ACTIVITY | Once you find the line containing "Farnesyl diphosphate +", please retype it and every line after it to the end of the entries, exactly and with nothing added.

[Data items]
[Start of Attachment]

Terpenoid backbone biosynthesis in Helicobacter pylori HP260BFii
Subsystem of AGORA2 Helicobacter pylori HP260BFii, a genome-scale metabolic model of Helicobacter pylori HP260BFii, version 2.01. It holds 14 reactions and 9 genes.
Reactions are grouped by the subsystem they have in other AGORA2 strains.

1. 1-deoxy-D-xylulose 5-phosphate synthase, EC 4.1.3.37
   Glyceraldehyde 3-phosphate + H+ + Pyruvate => CO2 + 1-deoxy-D-xylulose 5-phosphate  (cytoplasm)
   Genes: 1159079.3.1000.peg

2. 1-deoxy-D-xylulose reductoisomerase, reversible, EC 1.1.1.267
   1-deoxy-D-xylulose 5-phosphate + H+ + NADPH <=> 2-C-methyl-D-erythritol 4-phosphate + NADP+  (cytoplasm)
   Genes: HMPREF1451_RS07895 or WP_001954612.1

3. 2-C-methyl-D-erythritol 4-phosphate cytidylyltransferase, EC 2.7.7.60
   2-C-methyl-D-erythritol 4-phosphate + CTP + H+ => 4-(cytidine 5-diphospho)-2-C-methyl-D-erythritol + Diphosphate  (cytoplasm)
   Genes: HMPREF1451_RS08430

4. 4-(cytidine 5-diphospho)-2-C-methyl-D-erythritol kinase, EC 2.7.1.148
   4-(cytidine 5-diphospho)-2-C-methyl-D-erythritol + ATP => 2-phospho-4-(cytidine 5-diphospho)-2-C-methyl-D-erythritol + ADP + H+  (cytoplasm)
   Genes: HMPREF1451_RS02920

5. 2-C-methyl-D-erythritol 2,4-cyclodiphosphate synthase, EC 4.6.1.12
   2-phospho-4-(cytidine 5-diphospho)-2-C-methyl-D-erythritol => 2-C-methyl-D-erythritol 2,4-cyclodiphosphate + CMP  (cytoplasm)
   Genes: HMPREF1451_RS08430

6. 2C-methyl-D-erythritol 2,4 cyclodiphosphate dehydratase, EC 1.17.7.1
   2-C-methyl-D-erythritol 2,4-cyclodiphosphate + NADH => 1-hydroxy-2-methyl-2-(E)-butenyl 4-diphosphate + H2O + NAD+  (cytoplasm)
   Genes: HMPREF1451_RS04620

7. 1-hydroxy-2-methyl-2-(E)-butenyl 4-diphosphate reductase (dmpp), EC 1.17.1.2
   1-hydroxy-2-methyl-2-(E)-butenyl 4-diphosphate + H+ + NADH => Dimethylallyl diphosphate + H2O + NAD+  (cytoplasm)
   Genes: WP_000403563.1 or HMPREF1451_RS04840

8. 4-hydroxy-3-methylbut-2-enyl diphosphate reductase (NADP), reversible, EC 1.17.1.2
   1-hydroxy-2-methyl-2-(E)-butenyl 4-diphosphate + H+ + NADPH <=> Dimethylallyl diphosphate + H2O + NADP+  (cytoplasm)
   Genes: WP_000403563.1 or HMPREF1451_RS04840

9. dimethylallyl-diphosphate:leachianone-G 2-dimethylallyltransferase
   Dimethylallyl diphosphate + Leachianone G <=> Diphosphate + Sophoraflavanone G  (cytoplasm)
   Genes: HMPREF1451_RS06530

10. 1-hydroxy-2-methyl-2-(E)-butenyl 4-diphosphate reductase (ipdp), EC 1.17.1.2
   1-hydroxy-2-methyl-2-(E)-butenyl 4-diphosphate + H+ + NADH => H2O + Isopentenyl diphosphate + NAD+  (cytoplasm)
   Genes: HMPREF1451_RS04840 or WP_000403563.1

11. all-trans-Heptaprenyltransferase, EC 2.5.1.90
   all-trans-Heptaprenyl diphosphate + Isopentenyl diphosphate => all-trans-Octaprenyl diphosphate + Diphosphate  (cytoplasm)

12. trans-hexaprenyltranstransferase, EC 2.5.1.30
   all-trans-Hexaprenyl diphosphate + Isopentenyl diphosphate => all-trans-Heptaprenyl diphosphate + Diphosphate  (cytoplasm)

13. Hexaprenyl-pyrophosphate-synthase, EC 2.5.1.83
   Farnesyl diphosphate + 3 Isopentenyl diphosphate => all-trans-Hexaprenyl diphosphate + 3 Diphosphate  (cytoplasm)

14. isopentenyl-diphosphateNAD(P)+ oxidoreductase, EC 1.17.1.2
   1-hydroxy-2-methyl-2-(E)-butenyl 4-diphosphate + H+ + NADPH => H2O + Isopentenyl diphosphate + NADP+  (cytoplasm)
   Genes: HMPREF1451_RS04840 or WP_000403563.1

[End of Attachment]

WRITTEN REPLY |
   Farnesyl diphosphate + 3 Isopentenyl diphosphate => all-trans-Hexaprenyl diphosphate + 3 Diphosphate  (cytoplasm)

14. isopentenyl-diphosphateNAD(P)+ oxidoreductase, EC 1.17.1.2
   1-hydroxy-2-methyl-2-(E)-butenyl 4-diphosphate + H+ + NADPH => H2O + Isopentenyl diphosphate + NADP+  (cytoplasm)
   Genes: HMPREF1451_RS04840 or WP_000403563.1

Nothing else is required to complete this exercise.